Organism: Homo sapiens

Regulation collected from pathway and interaction resources:
1. ROCK1 (Rho-associated protein kinase 1) activates [this gene product] [Adhesome, HPRD, HPRD-phos, PhosphoSite, SIGNOR, iPTMnet; PMID 16862148, 26359494]
2. RAC1 (Ras-related C3 botulinum toxin substrate 1) inhibits [this gene product] [Adhesome; PMID 15611138]
3. Signalling regulators without a cited paper, each activates [this gene product]: MDM2, TP53 [Wang]
4. hsa-miR-145 targets the mRNA of [this gene product] [miRTarBase; PMID 34729245]
5. hsa-miR-21 targets the mRNA of [this gene product] [miRTarBase; PMID 35812178]
6. Phosphorylation at Ser391 by ROCK1 [HPRD, KEA, PhosphoSite, SIGNOR; PMID 16862148]
7. Phosphorylation at Ser402 by ROCK1 [HPRD, KEA, PhosphoSite, SIGNOR; PMID 16862148]
8. Phosphorylation at Ser413 by ROCK1 [HPRD, KEA, PhosphoSite, SIGNOR; PMID 16862148]
9. Phosphorylation at Ser415 by ROCK1 [HPRD, KEA, PhosphoSite, SIGNOR; PMID 16862148]
10. Phosphorylation at Ser437 by ROCK1 [HPRD, KEA, PhosphoSite, SIGNOR; PMID 16862148]
11. Phosphorylation at Thr452 by ROCK1 [HPRD, KEA, PhosphoSite, SIGNOR; PMID 16862148]
12. Phosphorylation at Ser573 by ROCK1 [HPRD, KEA, SIGNOR; PMID 16862148]
13. Phosphorylation at Ser574 by ROCK1 [HPRD, KEA, SIGNOR; PMID 16862148]
14. Phosphorylation at Thr575 by ROCK1 [HPRD, KEA, SIGNOR; PMID 16862148]
15. Phosphorylation at Thr576 by ROCK1 [HPRD, KEA, SIGNOR; PMID 16862148]
16. Phosphorylation at Thr577 by ROCK1 [HPRD, KEA, SIGNOR; PMID 16862148]
17. Binding partners, no direction known: ACTB [Adhesome, Wang; PMID 15611138]; FLNA [Adhesome, DIP, HINT, HPRD, IntAct, Lit-BM-17, SPIKE; PMID 16862148, 21926999, 17145710]

Intercellular roles and location: intracellular

Target: ARHGAP24
Identifier: Q8N264
Protein name: Rho GTPase-activating protein 24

———

-- What the exercise asks --
Could you restate, word for word, the lines above from the one with "2. RAC1 (Ras-related" to the one with "9. Phosphorylation at", both included?

-- Answer to the exercise --
2. RAC1 (Ras-related C3 botulinum toxin substrate 1) inhibits [this gene product] [Adhesome; PMID 15611138]
3. Signalling regulators without a cited paper, each activates [this gene product]: MDM2, TP53 [Wang]
4. hsa-miR-145 targets the mRNA of [this gene product] [miRTarBase; PMID 34729245]
5. hsa-miR-21 targets the mRNA of [this gene product] [miRTarBase; PMID 35812178]
6. Phosphorylation at Ser391 by ROCK1 [HPRD, KEA, PhosphoSite, SIGNOR; PMID 16862148]
7. Phosphorylation at Ser402 by ROCK1 [HPRD, KEA, PhosphoSite, SIGNOR; PMID 16862148]
8. Phosphorylation at Ser413 by ROCK1 [HPRD, KEA, PhosphoSite, SIGNOR; PMID 16862148]
9. Phosphorylation at Ser415 by ROCK1 [HPRD, KEA, PhosphoSite, SIGNOR; PMID 16862148]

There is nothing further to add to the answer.